E-Commerce
Black Sale: eCommerce y picos de demanda desafían la capacidad logística
Eventos masivos de ventas online impulsan aumentos significativos en la demanda, obligando a la industria a fortalecer planificación, infraestructura y última milla para sostener niveles de servicio y eficiencia operativa.
El calendario del comercio electrónico inició su ciclo anual con el evento Black Sale, que se desarrolló entre el 30 de marzo y el 5 de abril, activando un aumento significativo en la demanda por compras online. La participación de cientos de marcas impulsa un mayor volumen de transacciones, tensionando las operaciones logísticas en todo el país.

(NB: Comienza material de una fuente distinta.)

Paper: PMC1459181
Gene lists read by software from the paper's tables and supplementary files (Rummagene). Names were converted to human gene symbols, whatever the organism studied; row order is not kept.

Column: 1471-2407-6-96-S4.xls-Table_S3_Stability_genes-symbol; 1471-2407-6-96-S5.xls-Table_S4_E2F_genes-symbol
Caption: for associations between gene expression and copy number aberrations by developing a list of **4**  Additional File 4Additional file 4 – Supplementary Table 3. Genome stability genes and associations with copy number aberrations Provides information on 426 genome stability genes and associations with copy number aberration types  Click here for file
Genes (374): CENPH, XAB2, TUBE1, MGMT, POLD4, CCNE2, CDKN2B, RAD50, MARK4, HUS1, PRIM2, TERF2, OGG1, TXNL4B, CDKN2C, CDK2AP1, CDC27, PTTG1, E2F7, GTF2H1, RABGAP1, RIF1, E2F5, CUL1, APTX, RAD18, ORC5, TK1, TEP1, NCAPH, SMC3, CHEK1, NEK4, ERCC1, CCNE1, MCM6, MNAT1, CDK7, CDC23, KNTC1, RAN, CDK6, HCFC1, RAD51C, MUTYH, RAD23B, CDKN1B, GTF2H2, CDC34, CHTF18, CENPB, CCNG2, NAP1L1, LATS1, DUT, RASSF1, TPX2, POLE4, KATNA1, POLA2, RAD51D, MRE11, RAP1A, KIN, POLQ, MCM5, KATNB1, SLC4A5, POLA1, TNKS2, TERF1, CHAF1B, KIF15, KIF22, POLN, SMC1B, BTG4, SKP1, UNG, CDKN1A, ORC4, ORC6, CENPC, ALKBH1, ANAPC4, KIF20B, RAD54B, CDC20, MDM2, CNNM1, ESPL1, RFC5, APEX1, TUBG1, LIG4, CDKN2A, TREX2, CYB561D2, DCTN4, XRCC1, XRCC4, GADD45G, UBE2B, RB1, CCNB3, CDK2, TUBGCP5, CETN3, RFC1, ANAPC7, FANCD2, CCND1, CDC14A, SMC4, RNASEH2A, BRSK1, TXNL4A, ANAPC11, FANCE, NEK11, TERF2IP, CDC25A, CCNA1, PURA, PCNA, E2F1, CCNF, RECQL4, POLD2, POT1, MCM2, TOP3B, MLH3, CDC25B, MSH5, CNOT12, MCM7, FANCF, UBA1, ATM, ZW10, HMGB2, RRM2B, DNTT, NEIL2, PLK1, RAD21, MAPRE1, TACC2, CDC25C, FANCA, ERCC3, NDC80, CCNG1, PPP1CC, ORC1, NEIL3, RAD51B, RRM1, MAD1L1, TENT4A, PRKDC, APEX2, AURKB, RRM2, POLE, TOPBP1, MAD2L1, UBE2A, CETN2, DYNC1H1, CDKN1C, AURKC, BRCA1, RFC3, NUDT1, RAD51, BARD1, MIS12, CCND2, ERCC6, FANCB, RAD51AP1, PRIM1, AURKA, CDK3, PPP5C, EXO1, NEK3, CCNB2, TTK, ANAPC13, TOP1, TUBD1, XRCC3, CDC6, BRIP1, NEIL1, WEE1, XRCC5, CDK10, ERCC8, DCTN2, TYMS, RTEL1, DCTN3, H2AX, CDC45, CHAF1A, PLK4, GTF2H4, RFC2, FEN1, POLE2, MCM4, SMC2, POLE3, CDKN2D, SMC1A, FANCL, ORC3, LIG1, PLK3, RAD1, RAE1, NIN, NF1, NPM1, MYBL2, CKS1B, ACD, DNMT3B, E2F4, KLF4, REPIN1, XPC, TUBGCP3, PIN1, CKS2, TREX1, ORC2, SPAG5, MYC, STAG2, BLM, RECQL, FANCC, GAS1, MSH6, PRC1, USP16, TUBG2, XPA, TNKS, CCND3, RBL2, RAD54L, NEDD9, MSH3, POLK, MAD2L1BP, RUVBL2, GTF2H3, ESR1, DKC1, AKAP8, PNKP, RAD9B, POLD3, BUB1, CENPE, POLI, FBXW7, GAK, PMS1, XRCC2, PLK2, LIG3, KIF11, SFN, MCM3, POLH, FANCG, ANAPC2, REV3L, TP53, POLD1, PMS2, NUMA1, DDX11, TDG, MSH2, POLM, DDB2, DCLRE1C, RPA3, ERCC2, GTSE1, PRMT5, CHEK2, KIF23, PARP1, CCNA2, ATRX, E2F2, RAD23A, CDKN3, KIF4A, MCM3AP, MKI67, UVRAG, WRN, CDC7, CCNB1, KIF2C, NEK2, MCM8, POLL, RPA2, FOXN3, RAD52, ZNRD2, CDC26, APC, BTG2, RFC4, UBE2C, RECQL5, MAD2L2, SPC25, STAG1, GMNN, GADD45A, ANAPC1, ERCC4, RBL1, FBH1, TUBGCP2, INCENP, REV1, RAD17, CENPA, TERT, RAD9A, ERCC5, BIRC5, RNF19A, MPG, BIRC2, USP1, BRCA2, CETN1, NEK1, POLB, BUB1B, MLH1, ATR, TINF2, RPS3, CDK4, PCM1, PARP3, HMGB1, PKMYT1, RPA1, PARP2, MUS81, BUB3, DDB1, NAE1, MCM10, E2F3, MSH4, HAUS1

Column: 1471-2407-6-96-S4.xls-Table_S3_Stability_genes-AltName; 1471-2407-6-96-S5.xls-Table_S4_E2F_genes-AltName
Genes (413): H2AX, CCND1, KIF4A, RAD52, CDC25B, RRM2, PARP2, CCNA1, ANAPC10, FANCA, CCNB1, RAD51B, RASSF1, CCNB2, MAD2L1, DCTN3, CDK3, MDM2, RECQL5, MKI67, KIF20B, GTF2H1, MCM7, DDB1, KIFC1, REV1, ERCC4, RAD54B, CDKN2C, DCLRE1C, ANAPC11, POLE2, UVRAG, FBXO5, DUT, ESR1, RAD9A, FOXN3, CDK2AP1, EMSY, PRMT5, MYC, ATMIN, XPA, MUS81, RBL2, INCENP, BARD1, CHFR, CCNF, RRM2B, SPAG5, TK1, ANAPC1, SMC1B, RAD51C, TENT4A, CDC14A, TXNL4A, GMNN, CENPE, CDK2, MLH1, USP16, CDK10, ALKBH1, XRCC6, PML, RFC3, USP1, KIF22, XRCC4, APTX, BLM, E2F7, CDKN1C, SKP1, E2F5, SPC25, GTSE1, CUL1, MDC1, NEK2, MCM3AP, XRCC2, RAD9B, TUBD1, TOP2A, MLH3, PTEN, TACC2, RTEL1, MAD1L1, KRAS, TYMS, FZR1, CCND3, TUBE1, PTTG1, CKS2, NDC80, ANAPC7, CKS1B, RBL1, CHEK2, CDK4, ANAPC13, RFC2, RPS3, ATRX, ANAPC2, TOP2B, NPM1, LATS1, CCNE2, CDC23, TUBG2, FANCG, HMGB1, MIS12, NEIL2, KIF23, BUB3, BRIP1, MUTYH, NUMA1, CDC45, KATNA1, MSH4, TOP1, POLM, SMUG1, BRCA2, DERPC, ERCC5, PCM1, FANCL, PARP1, TPX2, FANCB, DYNC1H1, DCTN1, TUBG1, CETN1, CETN2, BUB1B, PRKDC, KIF2C, RAD23A, POLE, OGG1, CENPH, CDT1, APEX1, TDG, N4BP2, SUGT1, PMS2, MCM6, RAD21, KIF15, WRN, NIN, RCC1, DNTT, NEIL3, TERF1, FBH1, CHAF1B, PRPF19, PRIM2, SMG6, HCFC1, GAK, ATM, ESPL1, MAD2L1BP, BTG4, TERF2IP, CDC6, NEK11, RAD54L, CDK7, DCTN2, TNKS, BTG2, CCNA2, TINF2, E2F1, ATR, CCND2, SMC1A, ORC2, POLL, LIG4, POLE3, AKAP8, GTF2H2, RAD50, RAD17, POLD4, GADD45A, XAB2, MCM2, FANCD2, RIF1, DDB2, DNA2, POLA1, UBE2A, FANCE, BUB1, MNAT1, TERT, RAD23B, ZW10, CDC27, RAE1, RAD51D, CDKN3, MCM10, AURKA, ANAPC5, POLN, CDC25A, POLQ, PRC1, ERCC6, CDC25C, MARK4, PPP1CC, KNTC1, NEK9, CDKN2D, MCM5, PNKP, PCNA, AURKB, PLK4, CDC34, POLA2, RPA1, TP53, CDKN2A, SASS6, KIN, RPA3, XPC, NCAPH, CDKN1B, SMC4, NAP1L1, PINX1, NF1, CDC16, CDC26, GTF2H3, DCTN4, CCNB3, POLD2, RNASEH2A, TNKS2, BRSK1, TUBGCP3, PLK2, SMC2, POLD1, RNF19A, LIG1, TOP3B, TTK, RAP1A, ERCC8, DSCC1, CHEK1, PRIM1, RAD51, CETN3, MSH3, LIG3, KLF4, CENPF, SKP2, RECQL4, ATRIP, MPG, FANCF, MAPRE1, MCM8, RAN, POLE4, AURKC, UBE2C, ZWINT, APEX2, POLK, NAE1, POLD3, PARP3, RFC1, FANCC, RUVBL2, MGMT, ZNRD2, ORC3, CENPB, RFC4, PBRM1, RPA2, CCNG2, UBE2B, CDKN1A, REV3L, CDKN2B, TEP1, TUBGCP2, BIRC2, MAD2L2, E2F3, KIF3C, WEE1, MSH2, DDX11, CDK6, ACD, POLI, TDP1, RFC5, CCNE1, KATNB1, DNMT3B, MCM3, CCP110, NEK4, PPP5C, PLK3, GTF2H4, NUDT1, CDC7, POLB, RAD18, CENPA, MYBL2, ORC5, ERCC1, CCNG1, SFN, CDC20, UNG, FBXW7, E2F2, POLH, NEK3, RABGAP1, XRCC5, MRE11, APC, PURA, STAG1, CNNM1, XRCC3, SMC3, HELB, PKMYT1, RAD1, TUBGCP5, MCM4, HUS1, NEDD9, CENPC, REPIN1, ORC1, KIF11, TREX2, CNOT12, HAUS1, RRM1, RB1, FEN1, CHAF1A, TP53BP1, ERCC2, BRCA1, GADD45G, XRCC1, ERCC3, DKC1, PIN1, RAD51AP1, UBA1, PLK1, SIRT2, STAG2, BIRC5, NEIL1, PMS1, GAS1, ORC6, TXNL4B, E2F4, HMGB2, ANAPC4, TOPBP1, ORC4, POT1, CHTF18, MSH6, RINT1, MSH5, EXO1, CYB561D2, NEK1, RECQL

Column: 1471-2407-6-96-S4.xls-Table_S3_Stability_genes-gene; 1471-2407-6-96-S5.xls-Table_S4_E2F_genes-gene
Genes (363): INCENP, CHEK2, SPC25, POLD4, FANCL, MYC, FANCC, RINT1, BIRC5, FBH1, POLA2, CETN2, PRPF19, PMS1, CUL1, DDX11, KATNA1, TOPBP1, NEIL1, PTTG1, CETN1, NAP1L1, CCND1, BUB1, AKAP8, NF1, NDC80, RAD51D, CCNA1, MRE11, BRCA2, RAD9A, REPIN1, RAN, POT1, HELB, LIG3, DDB1, POLE4, DKC1, MPG, CCNB1, KATNB1, MDC1, RFC2, PRIM1, POLE3, POLM, SMG6, GTSE1, TUBGCP5, AURKA, RNF19A, DCTN4, KIF11, ERCC8, RAD51C, CDC6, PCM1, UBE2B, MARK4, H2AX, APEX1, PARP1, ATRX, KIF2C, CENPH, POLD1, UNG, GADD45A, WEE1, HUS1, EXO1, MCM5, FANCD2, PLK3, STAG2, TERF2IP, MAPRE1, NEIL2, NIN, RAD23B, CDKN2D, CDC45, RECQL, CYB561D2, E2F1, CDC25C, FANCB, POLQ, CDC25A, TINF2, TYMS, BARD1, PLK1, CNNM1, LIG1, PRC1, CNOT12, PRKDC, CDC7, BLM, ORC3, CCNE2, LIG4, ZW10, BRSK1, ERCC4, NCAPH, APC, PARP3, MNAT1, ANAPC2, CENPB, KIFC1, TXNL4B, CDKN3, CCNA2, RFC3, CCP110, TUBD1, MUTYH, ORC6, TPX2, ORC5, PNKP, MAD2L1, POLD3, RAE1, FANCA, RABGAP1, POLB, CDKN2C, RRM2, ATR, AURKB, RAD17, ATM, MCM2, NEDD9, KIF15, MLH3, XRCC1, RAD21, CDC20, TUBGCP2, UBE2C, TOP2B, MLH1, USP1, NEK3, MCM6, DNTT, WRN, TOP3B, NEK4, ERCC2, MAD2L2, TACC2, BRIP1, TUBE1, TOP1, TNKS2, DNA2, DNMT3B, POLA1, DCLRE1C, MCM10, MGMT, ALKBH1, KIF23, TUBG1, SIRT2, CCNE1, PRIM2, DCTN3, SMC1B, N4BP2, ANAPC7, CDK4, SPAG5, CHAF1A, CDC25B, HMGB2, RRM1, DDB2, MCM3, CDC16, RAD54L, TK1, RFC1, KLF4, NUMA1, GADD45G, PLK2, RB1, ANAPC5, CDK2AP1, RAD51, MSH3, TEP1, POLE, OGG1, CDKN2A, MSH4, XPC, RIF1, ANAPC1, CCNG1, RAD51AP1, CDC34, FZR1, PKMYT1, TUBG2, CETN3, TP53BP1, FANCG, ORC4, MUS81, FBXW7, RAD23A, LATS1, GMNN, CDC23, RAD18, NEIL3, RASSF1, CDKN1B, RAD51B, TNKS, MCM4, CENPE, SASS6, TUBGCP3, MDM2, POLN, MCM8, MIS12, PARP2, ERCC6, PLK4, ERCC1, REV1, KIF3C, XRCC4, TOP2A, FANCF, MSH2, KIF22, APEX2, KIF4A, CDK2, ATMIN, PTEN, TENT4A, AURKC, BUB3, BIRC2, CHEK1, SKP1, APTX, ESPL1, SMC2, RPA3, ANAPC11, POLD2, CDK6, CDT1, POLE2, TDG, PPP1CC, HMGB1, CENPC, CDC26, MAD1L1, XAB2, PPP5C, TDP1, ANAPC13, CDC27, MCM3AP, XRCC2, DSCC1, NEK11, KIN, RECQL5, PCNA, RFC5, RBL1, ANAPC4, CDKN1A, TP53, SMC4, KIF20B, RAD1, DYNC1H1, XRCC3, XPA, ACD, CCNG2, BUB1B, ZNRD2, UVRAG, RECQL4, RCC1, TTK, FBXO5, CCNF, RUVBL2, MYBL2, RAD50, CKS1B, PML, BRCA1, CDK3, TERT, POLL, RPS3, PMS2, E2F4, NPM1, RNASEH2A, FEN1, ORC2, RAD54B, CHAF1B, RAD9B, MAD2L1BP, RTEL1, CDK7, KNTC1, PRMT5, FANCE, PBRM1, RFC4, CCNB2, PINX1, POLH, RPA2, PIN1, NEK2, TREX2, SMC1A, DERPC, NEK1, MCM7, MSH6, CKS2, ERCC3, POLK, RAD52, REV3L, CDC14A, POLI, ERCC5, ORC1, RPA1, NUDT1, CENPA, RBL2, UBA1, ZWINT, STAG1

Durante estas jornadas, la cadena de suministro enfrenta uno de sus primeros test de capacidad del año. La presión por cumplir con tiempos de entrega y mantener niveles de servicio adecuados se intensifica, en un contexto donde la experiencia del cliente final depende directamente de la eficiencia en bodegaje, preparación de pedidos y distribución.
Desde la industria, el gerente general de Loginsa, parte de Grupo Ransa, Tomás Cox, advierte que este tipo de eventos permite medir el nivel de preparación del sistema logístico frente a picos de demanda. “Son días muy retadores en los que la cadena logística del país demuestra qué tan preparada está para demandas muchas veces históricas”, señala.
Las cifras de eventos anteriores reflejan la magnitud del desafío. En el Black Friday de noviembre de 2025, la compañía gestionó cerca de 1.600 pedidos en un solo día, triplicando su promedio habitual de 450. En tanto, durante el Cyber Monday de octubre, los despachos diarios superaron los 2.000 pedidos, con más de 4.400 unidades movilizadas, muy por sobre las 2.500 unidades que se registran en una jornada normal.
Ante este escenario, la planificación anticipada se posiciona como el principal factor crítico. “Para cumplir con el objetivo de nuestros clientes y del negocio nos preparamos con más de dos meses de anticipación en algunos casos, revisando proyecciones de ventas para dimensionar los procesos a los que nos enfrentaremos. Así logramos tener parámetros establecidos ante incrementos de demanda. Es por eso que el mayor desafío es la planificación, ya que es clave organizar las operaciones y lo que significarán en términos de tiempos, personas, espacios, insumos y equipos”, explica Cox.
En paralelo, el análisis de datos de eventos anteriores permite identificar patrones de consumo que orientan la operación logística. “El interés se concentra fuertemente en tecnología, belleza y vestuario”, agrega el ejecutivo, destacando que estas categorías son priorizadas en la gestión operativa para optimizar los flujos desde el inicio del pedido hasta la última milla, en un contexto de alta exigencia para la industria.